- Opening Delimiter -
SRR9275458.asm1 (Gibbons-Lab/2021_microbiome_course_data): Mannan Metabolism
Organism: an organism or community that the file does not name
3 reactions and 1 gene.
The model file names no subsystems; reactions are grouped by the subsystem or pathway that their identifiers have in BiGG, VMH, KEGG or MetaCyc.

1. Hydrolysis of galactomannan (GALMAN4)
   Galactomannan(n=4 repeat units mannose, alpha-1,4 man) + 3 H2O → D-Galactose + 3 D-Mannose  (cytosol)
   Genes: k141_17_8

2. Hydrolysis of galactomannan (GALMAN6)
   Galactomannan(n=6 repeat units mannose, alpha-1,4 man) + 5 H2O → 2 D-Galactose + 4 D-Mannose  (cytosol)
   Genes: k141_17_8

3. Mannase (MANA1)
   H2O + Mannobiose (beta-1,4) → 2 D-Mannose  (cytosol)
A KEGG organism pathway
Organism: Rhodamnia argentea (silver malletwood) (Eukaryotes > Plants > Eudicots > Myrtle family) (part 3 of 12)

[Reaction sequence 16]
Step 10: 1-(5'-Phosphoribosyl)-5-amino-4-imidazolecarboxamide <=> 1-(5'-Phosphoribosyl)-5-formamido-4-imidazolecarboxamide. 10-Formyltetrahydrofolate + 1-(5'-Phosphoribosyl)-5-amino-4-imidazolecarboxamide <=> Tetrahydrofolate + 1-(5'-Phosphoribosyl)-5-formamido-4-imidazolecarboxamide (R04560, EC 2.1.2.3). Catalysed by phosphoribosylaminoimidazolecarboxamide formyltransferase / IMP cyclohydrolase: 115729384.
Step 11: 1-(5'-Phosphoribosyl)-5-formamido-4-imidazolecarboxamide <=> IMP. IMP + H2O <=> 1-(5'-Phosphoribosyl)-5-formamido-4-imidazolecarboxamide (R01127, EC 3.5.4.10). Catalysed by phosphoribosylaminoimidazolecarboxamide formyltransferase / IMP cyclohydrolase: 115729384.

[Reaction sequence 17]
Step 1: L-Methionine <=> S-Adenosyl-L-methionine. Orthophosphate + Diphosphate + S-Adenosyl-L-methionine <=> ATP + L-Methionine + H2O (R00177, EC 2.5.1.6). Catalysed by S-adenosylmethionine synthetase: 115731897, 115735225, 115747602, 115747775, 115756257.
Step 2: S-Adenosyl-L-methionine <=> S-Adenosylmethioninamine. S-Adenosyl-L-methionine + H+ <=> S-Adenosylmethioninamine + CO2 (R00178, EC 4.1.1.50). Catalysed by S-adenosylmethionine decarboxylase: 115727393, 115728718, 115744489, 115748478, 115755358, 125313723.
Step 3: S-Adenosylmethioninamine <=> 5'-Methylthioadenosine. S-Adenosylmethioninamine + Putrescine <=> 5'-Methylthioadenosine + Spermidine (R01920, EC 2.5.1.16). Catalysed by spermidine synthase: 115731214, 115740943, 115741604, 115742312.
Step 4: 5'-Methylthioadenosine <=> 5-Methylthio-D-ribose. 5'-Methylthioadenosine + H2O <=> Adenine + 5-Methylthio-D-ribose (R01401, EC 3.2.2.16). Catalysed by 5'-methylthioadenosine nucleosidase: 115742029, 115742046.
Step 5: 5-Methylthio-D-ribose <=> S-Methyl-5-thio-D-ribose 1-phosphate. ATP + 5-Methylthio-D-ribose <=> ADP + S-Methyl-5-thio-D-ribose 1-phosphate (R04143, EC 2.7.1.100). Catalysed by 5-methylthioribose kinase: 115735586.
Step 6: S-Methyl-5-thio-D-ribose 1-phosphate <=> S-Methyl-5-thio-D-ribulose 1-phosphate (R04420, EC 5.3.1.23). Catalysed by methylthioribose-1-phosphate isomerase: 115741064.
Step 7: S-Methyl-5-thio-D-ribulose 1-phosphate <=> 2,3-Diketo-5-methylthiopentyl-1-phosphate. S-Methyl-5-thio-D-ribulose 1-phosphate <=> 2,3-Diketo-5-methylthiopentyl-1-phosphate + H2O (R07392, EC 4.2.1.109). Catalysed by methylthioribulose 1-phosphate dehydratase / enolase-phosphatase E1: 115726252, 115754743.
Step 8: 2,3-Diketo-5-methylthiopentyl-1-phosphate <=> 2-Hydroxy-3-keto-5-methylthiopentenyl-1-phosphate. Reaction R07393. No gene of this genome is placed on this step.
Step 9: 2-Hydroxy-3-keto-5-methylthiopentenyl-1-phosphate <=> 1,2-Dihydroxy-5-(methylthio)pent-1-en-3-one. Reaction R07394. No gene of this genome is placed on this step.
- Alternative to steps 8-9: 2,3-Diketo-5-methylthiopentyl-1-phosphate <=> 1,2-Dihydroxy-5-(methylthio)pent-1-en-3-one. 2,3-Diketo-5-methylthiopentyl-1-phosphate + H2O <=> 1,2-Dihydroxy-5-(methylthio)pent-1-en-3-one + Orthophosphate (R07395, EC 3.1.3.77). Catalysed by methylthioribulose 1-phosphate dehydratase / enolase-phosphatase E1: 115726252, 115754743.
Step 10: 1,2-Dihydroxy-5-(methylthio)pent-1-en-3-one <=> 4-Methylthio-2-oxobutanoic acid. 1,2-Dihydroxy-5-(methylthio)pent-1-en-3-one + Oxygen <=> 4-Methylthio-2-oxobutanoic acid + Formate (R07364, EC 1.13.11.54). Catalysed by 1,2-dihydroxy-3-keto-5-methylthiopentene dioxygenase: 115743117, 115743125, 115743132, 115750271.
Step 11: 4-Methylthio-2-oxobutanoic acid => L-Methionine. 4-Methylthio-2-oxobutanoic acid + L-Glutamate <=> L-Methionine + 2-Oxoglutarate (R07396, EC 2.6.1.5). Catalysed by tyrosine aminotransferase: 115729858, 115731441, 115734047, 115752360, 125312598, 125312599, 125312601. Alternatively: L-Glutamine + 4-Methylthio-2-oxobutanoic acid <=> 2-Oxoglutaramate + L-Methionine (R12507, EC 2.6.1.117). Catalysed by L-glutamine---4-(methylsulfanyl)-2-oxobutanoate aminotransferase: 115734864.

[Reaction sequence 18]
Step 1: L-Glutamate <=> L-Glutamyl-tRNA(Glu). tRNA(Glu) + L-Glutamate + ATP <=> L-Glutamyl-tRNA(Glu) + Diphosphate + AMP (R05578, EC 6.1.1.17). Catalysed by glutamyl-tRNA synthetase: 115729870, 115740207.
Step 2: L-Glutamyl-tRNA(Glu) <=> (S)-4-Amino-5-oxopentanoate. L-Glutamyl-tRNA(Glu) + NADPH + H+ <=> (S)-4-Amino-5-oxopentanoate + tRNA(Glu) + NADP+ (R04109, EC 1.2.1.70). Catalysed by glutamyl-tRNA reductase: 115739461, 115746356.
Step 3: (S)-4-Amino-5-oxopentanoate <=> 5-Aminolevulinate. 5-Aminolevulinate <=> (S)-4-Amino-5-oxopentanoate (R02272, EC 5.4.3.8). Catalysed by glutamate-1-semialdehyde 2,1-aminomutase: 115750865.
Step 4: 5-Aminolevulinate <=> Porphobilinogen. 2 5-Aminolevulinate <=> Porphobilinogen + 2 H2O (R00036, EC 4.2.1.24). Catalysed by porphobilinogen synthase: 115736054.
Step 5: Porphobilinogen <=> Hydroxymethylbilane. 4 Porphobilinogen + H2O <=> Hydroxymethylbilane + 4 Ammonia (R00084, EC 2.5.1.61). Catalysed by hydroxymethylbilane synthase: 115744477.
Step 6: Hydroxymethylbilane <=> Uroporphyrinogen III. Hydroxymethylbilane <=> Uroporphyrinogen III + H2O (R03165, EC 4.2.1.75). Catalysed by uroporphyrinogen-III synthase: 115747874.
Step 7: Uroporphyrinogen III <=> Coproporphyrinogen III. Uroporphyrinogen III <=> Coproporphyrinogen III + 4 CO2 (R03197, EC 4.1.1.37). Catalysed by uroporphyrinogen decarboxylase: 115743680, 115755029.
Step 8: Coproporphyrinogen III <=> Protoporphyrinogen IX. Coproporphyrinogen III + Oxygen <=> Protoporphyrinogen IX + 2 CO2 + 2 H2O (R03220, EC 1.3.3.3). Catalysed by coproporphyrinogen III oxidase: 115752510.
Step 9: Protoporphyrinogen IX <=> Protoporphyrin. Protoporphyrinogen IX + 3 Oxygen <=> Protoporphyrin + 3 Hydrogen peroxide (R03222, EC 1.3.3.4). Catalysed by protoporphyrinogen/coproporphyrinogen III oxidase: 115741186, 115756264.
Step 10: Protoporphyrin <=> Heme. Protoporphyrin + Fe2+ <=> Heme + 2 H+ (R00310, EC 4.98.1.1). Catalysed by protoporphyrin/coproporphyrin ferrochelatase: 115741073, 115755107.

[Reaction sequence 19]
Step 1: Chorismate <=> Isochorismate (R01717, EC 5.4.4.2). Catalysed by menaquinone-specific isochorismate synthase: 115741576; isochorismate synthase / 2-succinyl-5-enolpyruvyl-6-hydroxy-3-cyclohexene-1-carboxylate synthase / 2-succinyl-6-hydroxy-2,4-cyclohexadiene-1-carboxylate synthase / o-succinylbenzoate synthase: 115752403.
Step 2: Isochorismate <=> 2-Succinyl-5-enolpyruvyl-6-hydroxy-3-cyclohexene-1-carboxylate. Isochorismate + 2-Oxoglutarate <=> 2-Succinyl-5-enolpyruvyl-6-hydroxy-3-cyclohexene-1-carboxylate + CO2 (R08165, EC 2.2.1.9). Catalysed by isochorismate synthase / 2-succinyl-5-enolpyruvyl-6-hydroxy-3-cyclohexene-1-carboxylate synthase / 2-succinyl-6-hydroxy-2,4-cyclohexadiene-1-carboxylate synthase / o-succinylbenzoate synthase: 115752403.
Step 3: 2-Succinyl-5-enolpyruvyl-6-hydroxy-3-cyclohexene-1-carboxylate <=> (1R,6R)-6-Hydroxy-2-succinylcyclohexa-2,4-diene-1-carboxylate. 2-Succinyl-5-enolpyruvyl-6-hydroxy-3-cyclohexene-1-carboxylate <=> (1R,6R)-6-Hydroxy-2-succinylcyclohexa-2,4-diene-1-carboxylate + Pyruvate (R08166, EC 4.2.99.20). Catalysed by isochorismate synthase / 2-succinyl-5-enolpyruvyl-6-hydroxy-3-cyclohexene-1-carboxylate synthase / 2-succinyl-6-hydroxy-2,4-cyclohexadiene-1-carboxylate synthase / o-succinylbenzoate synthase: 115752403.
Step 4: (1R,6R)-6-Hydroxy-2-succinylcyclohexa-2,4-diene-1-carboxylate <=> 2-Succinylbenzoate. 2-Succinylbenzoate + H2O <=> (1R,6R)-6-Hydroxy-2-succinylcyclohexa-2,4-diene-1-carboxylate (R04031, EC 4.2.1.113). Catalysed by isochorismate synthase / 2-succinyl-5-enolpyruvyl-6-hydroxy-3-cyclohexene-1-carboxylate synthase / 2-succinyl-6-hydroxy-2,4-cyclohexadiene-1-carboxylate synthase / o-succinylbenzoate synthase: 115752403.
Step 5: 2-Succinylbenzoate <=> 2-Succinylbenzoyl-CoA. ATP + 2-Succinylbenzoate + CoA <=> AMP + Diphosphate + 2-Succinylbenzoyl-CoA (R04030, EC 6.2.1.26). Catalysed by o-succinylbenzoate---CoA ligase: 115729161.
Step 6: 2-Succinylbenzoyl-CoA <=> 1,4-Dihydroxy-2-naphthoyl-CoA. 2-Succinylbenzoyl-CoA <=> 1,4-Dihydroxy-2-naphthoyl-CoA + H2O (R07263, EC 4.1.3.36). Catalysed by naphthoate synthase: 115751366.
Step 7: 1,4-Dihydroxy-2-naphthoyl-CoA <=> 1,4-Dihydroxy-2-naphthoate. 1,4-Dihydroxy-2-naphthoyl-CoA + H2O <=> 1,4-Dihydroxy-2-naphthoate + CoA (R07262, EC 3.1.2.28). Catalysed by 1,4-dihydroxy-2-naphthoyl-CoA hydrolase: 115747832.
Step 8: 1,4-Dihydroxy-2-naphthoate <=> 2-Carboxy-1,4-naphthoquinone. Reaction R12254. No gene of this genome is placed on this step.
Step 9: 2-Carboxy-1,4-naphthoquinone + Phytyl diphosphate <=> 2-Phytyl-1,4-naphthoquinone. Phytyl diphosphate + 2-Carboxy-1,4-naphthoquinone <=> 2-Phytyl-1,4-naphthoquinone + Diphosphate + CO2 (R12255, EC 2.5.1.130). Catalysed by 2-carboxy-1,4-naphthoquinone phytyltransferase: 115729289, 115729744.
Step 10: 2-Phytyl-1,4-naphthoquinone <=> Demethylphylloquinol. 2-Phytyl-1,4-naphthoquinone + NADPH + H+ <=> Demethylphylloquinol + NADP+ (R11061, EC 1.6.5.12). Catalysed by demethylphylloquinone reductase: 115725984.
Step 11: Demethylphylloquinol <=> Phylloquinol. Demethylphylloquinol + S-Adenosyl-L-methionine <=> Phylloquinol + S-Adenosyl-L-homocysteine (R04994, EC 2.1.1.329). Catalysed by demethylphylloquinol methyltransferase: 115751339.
- Closing Delimiter -
Beginning with the first line of the entries, repeat each line exactly until you have reproduced the one containing "2. Hydrolysis of galactomannan (GALMAN6)", and add nothing further.

• _Result of the exercise_:
SRR9275458.asm1 (Gibbons-Lab/2021_microbiome_course_data): Mannan Metabolism
Organism: an organism or community that the file does not name
3 reactions and 1 gene.
The model file names no subsystems; reactions are grouped by the subsystem or pathway that their identifiers have in BiGG, VMH, KEGG or MetaCyc.

1. Hydrolysis of galactomannan (GALMAN4)
   Galactomannan(n=4 repeat units mannose, alpha-1,4 man) + 3 H2O → D-Galactose + 3 D-Mannose  (cytosol)
   Genes: k141_17_8

2. Hydrolysis of galactomannan (GALMAN6)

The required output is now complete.